Ele alerta que a transformação do transporte não é apenas sobre carros e caminhões que dirigimos como consumidores - ou mesmo sobre o trânsito em massa. Agora, é possível encontrar testes em andamento para caminhões de longa distância, entregas feitas por drones e até táxis voadores.

Enquanto isso, a Marinha dos EUA revelou recentemente o "Sea Hunter" - um protótipo de um navio de guerra autônomo e não tripulado. Mesmo os motociclistas não estão imunes ao ritmo das inovações tecnológicas, como marcas, como a Ducati, que estão construindo bicicletas conectadas, e startups, como a Lit Motors na China, testando seu C1 - um veículo de duas rodas 100% elétrico e estabilizado com giroscópio que pode balançar e balançar, mas não vai cair.

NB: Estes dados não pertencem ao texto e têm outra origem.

OPUNC08G15560, OPUNC02G27420, EPlOPUG00000000802, OPUNC02G23260, OPUNC07G17450, OPUNC10G06880, OPUNC11G17910, OPUNC07G18020, OPUNC09G02070, OPUNC12G07280, OPUNC12G18380, OPUNC06G11340, OPUNC01G32380, OPUNC01G29310, OPUNC01G32020, OPUNC02G23600, OPUNC08G19220, OPUNC09G07980, OPUNC07G01950, OPUNC09G03820, OPUNC09G12270, EPlOPUG00000004822, OPUNC12G05350, OPUNC01G16610, OPUNC08G06040,
OPUNC05G14330, OPUNC01G14070, OPUNC10G10980, OPUNC06G07290, OPUNC05G10010, OPUNC11G07290, OPUNC11G02690, OPUNC03G17180, OPUNC05G12030, OPUNC01G03970, OPUNC01G39230, OPUNC08G01150, OPUNC12G02560, OPUNC02G01000, OPUNC03G02800, OPUNC06G12930, OPUNC12G18530, OPUNC10G02730, OPUNC10G17770, OPUNC03G23700, OPUNC08G16710, OPUNC08G09550, OPUNC04G07410, THI1, OPUNC09G03880,
OPUNC08G09320, OPUNC02G16320, OPUNC12G11890, OPUNC12G06380, OPUNC08G00150, OPUNC12G03280, OPUNC02G03330, OPUNC09G01630, EPlOPUG00000000915, OPUNC09G02410, OPUNC12G10010, OPUNC01G35960, EPlOPUG00000002018, OPUNC07G10240, OPUNC10G06550, OPUNC06G23200, OPUNC05G08540, OPUNC03G09610, OPUNC04G00260, EPlOPUG00000003166, OPUNC02G01150, OPUNC05G11740, OPUNC04G12690, OPUNC09G12880, OPUNC02G17070,
OPUNC12G01830, OPUNC04G17150, OPUNC01G07090, OPUNC07G05430, OPUNC03G35170, EPlOPUG00000002391, OPUNC11G14390, OPUNC03G37430, OPUNC05G17590, OPUNC05G18300, OPUNC03G30570, OPUNC05G12080, OPUNC04G05040, OPUNC04G25610, OPUNC02G18590, OPUNC03G37370, OPUNC02G04510, OPUNC06G19940, OPUNC01G12090, OPUNC02G07100, OPUNC02G27440, OPUNC09G09750, OPUNC12G00170, OPUNC10G17750, OPUNC05G12020,
OPUNC04G17120, OPUNC05G01940, OPUNC11G17150, OPUNC07G19420, OPUNC06G10520, OPUNC01G01970, OPUNC07G18550, OPUNC07G02630, OPUNC05G13140, OPUNC07G04760, OPUNC08G08160, OPUNC02G33200, OPUNC04G15160, EPlOPUG00000005012, OPUNC03G02450, OPUNC06G17140, OPUNC04G19560, OPUNC07G05200, OPUNC10G04740, OPUNC03G22210, OPUNC05G05440, OPUNC01G06300, OPUNC02G08630, OPUNC06G25840, OPUNC03G33720,
OPUNC06G11370, OPUNC08G09380, OPUNC08G04630, OPUNC10G16740, OPUNC12G04780, OPUNC09G13690, OPUNC04G08010, OPUNC01G00460, EPlOPUG00000001365, OPUNC01G39750, OPUNC02G02730, EPlOPUG00000000533, OPUNC04G21350, OPUNC06G25150, OPUNC03G12990, OPUNC11G05720, OPUNC08G18970, OPUNC05G16740, OPUNC11G15990, OPUNC05G11670, OPUNC05G21730, OPUNC03G04550, OPUNC02G19140, OPUNC04G27450, OPUNC07G04850,
OPUNC05G10490, OPUNC03G20380, OPUNC04G14540, OPUNC04G13670, OPUNC12G07590, OPUNC07G21930, OPUNC10G16240, OPUNC01G08950, OPUNC06G17960, OPUNC09G14310, OPUNC07G00990, OPUNC09G08850, OPUNC01G16980, OPUNC07G00920, OPUNC01G19920, OPUNC09G00420, OPUNC05G13430, OPUNC02G33100, OPUNC12G04460, OPUNC08G14200, EPlOPUG00000000286, OPUNC06G02510, OPUNC02G10470, OPUNC07G23300, OPUNC08G03470,
OPUNC01G22620, OPUNC04G08050, OPUNC09G08000, OPUNC11G10030, OPUNC03G05870, OPUNC01G09740, OPUNC01G31020, EPlOPUG00000004661, OPUNC01G26750, OPUNC05G08290, OPUNC07G10090, OPUNC02G11800, OPUNC10G02970, OPUNC11G14530, OPUNC10G06790, OPUNC06G12030, OPUNC08G14510, OPUNC02G01400, OPUNC08G00660, OPUNC05G05160, OPUNC01G01530, OPUNC10G00570, OPUNC02G08930, OPUNC08G16310, OPUNC03G04260,
OPUNC12G18450, OPUNC01G43610, OPUNC01G25190, OPUNC05G12310, OPUNC08G04160, OPUNC08G16870, OPUNC04G25500, OPUNC03G35700, OPUNC07G02930, OPUNC01G07760, OPUNC01G17490, OPUNC04G03350, OPUNC04G06710, OPUNC05G24430, OPUNC04G19980, OPUNC01G08310, OPUNC03G15950, OPUNC11G13770, OPUNC06G13240, OPUNC11G03330, OPUNC05G19940, OPUNC03G20590, OPUNC12G16280, OPUNC05G10890, OPUNC11G03490,
OPUNC06G13970, OPUNC03G32870, OPUNC03G37460, OPUNC07G14390, OPUNC05G22730, OPUNC01G04310, OPUNC02G13910, OPUNC06G08390, OPUNC11G17520, OPUNC07G03810, OPUNC10G02440, OPUNC01G40400, OPUNC01G08060, OPUNC05G13050, OPUNC03G12010, OPUNC02G21780, OPUNC04G01020, OPUNC12G13610, OPUNC01G40570, OPUNC02G02410, OPUNC10G04290, OPUNC04G25450, OPUNC07G17910, OPUNC08G18200, OPUNC10G14490,
OPUNC06G04400, OPUNC11G17070, OPUNC08G12110, EPlOPUG00000000688, OPUNC02G34440, OPUNC09G02300, OPUNC01G18810, OPUNC10G00510, OPUNC06G23540, OPUNC05G22780, OPUNC01G08790, OPUNC09G15440, OPUNC09G13480, OPUNC12G10840, OPUNC01G00280, OPUNC06G20790, EPlOPUG00000003130, OPUNC02G15520, EPlOPUG00000002882, OPUNC12G05080, OPUNC02G06720, OPUNC04G25560, OPUNC08G17700, OPUNC05G17120, OPUNC06G23890,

“Tudo isso ainda pode soar como ficção científica para alguns. Mas o mais interessante sobre o setor de tecnologia de transporte é que não é uma categoria única de inovação. Os exemplos mostram que essa evolução demanda sistemas complexos de hardware e software: LiDAR, GPS, matrizes de câmeras de alta definição, sensores infravermelhos, giroscópios conectados, algoritmos de aprendizado de máquina e baterias de íons de lítio, para citar apenas alguns”, aponta ele.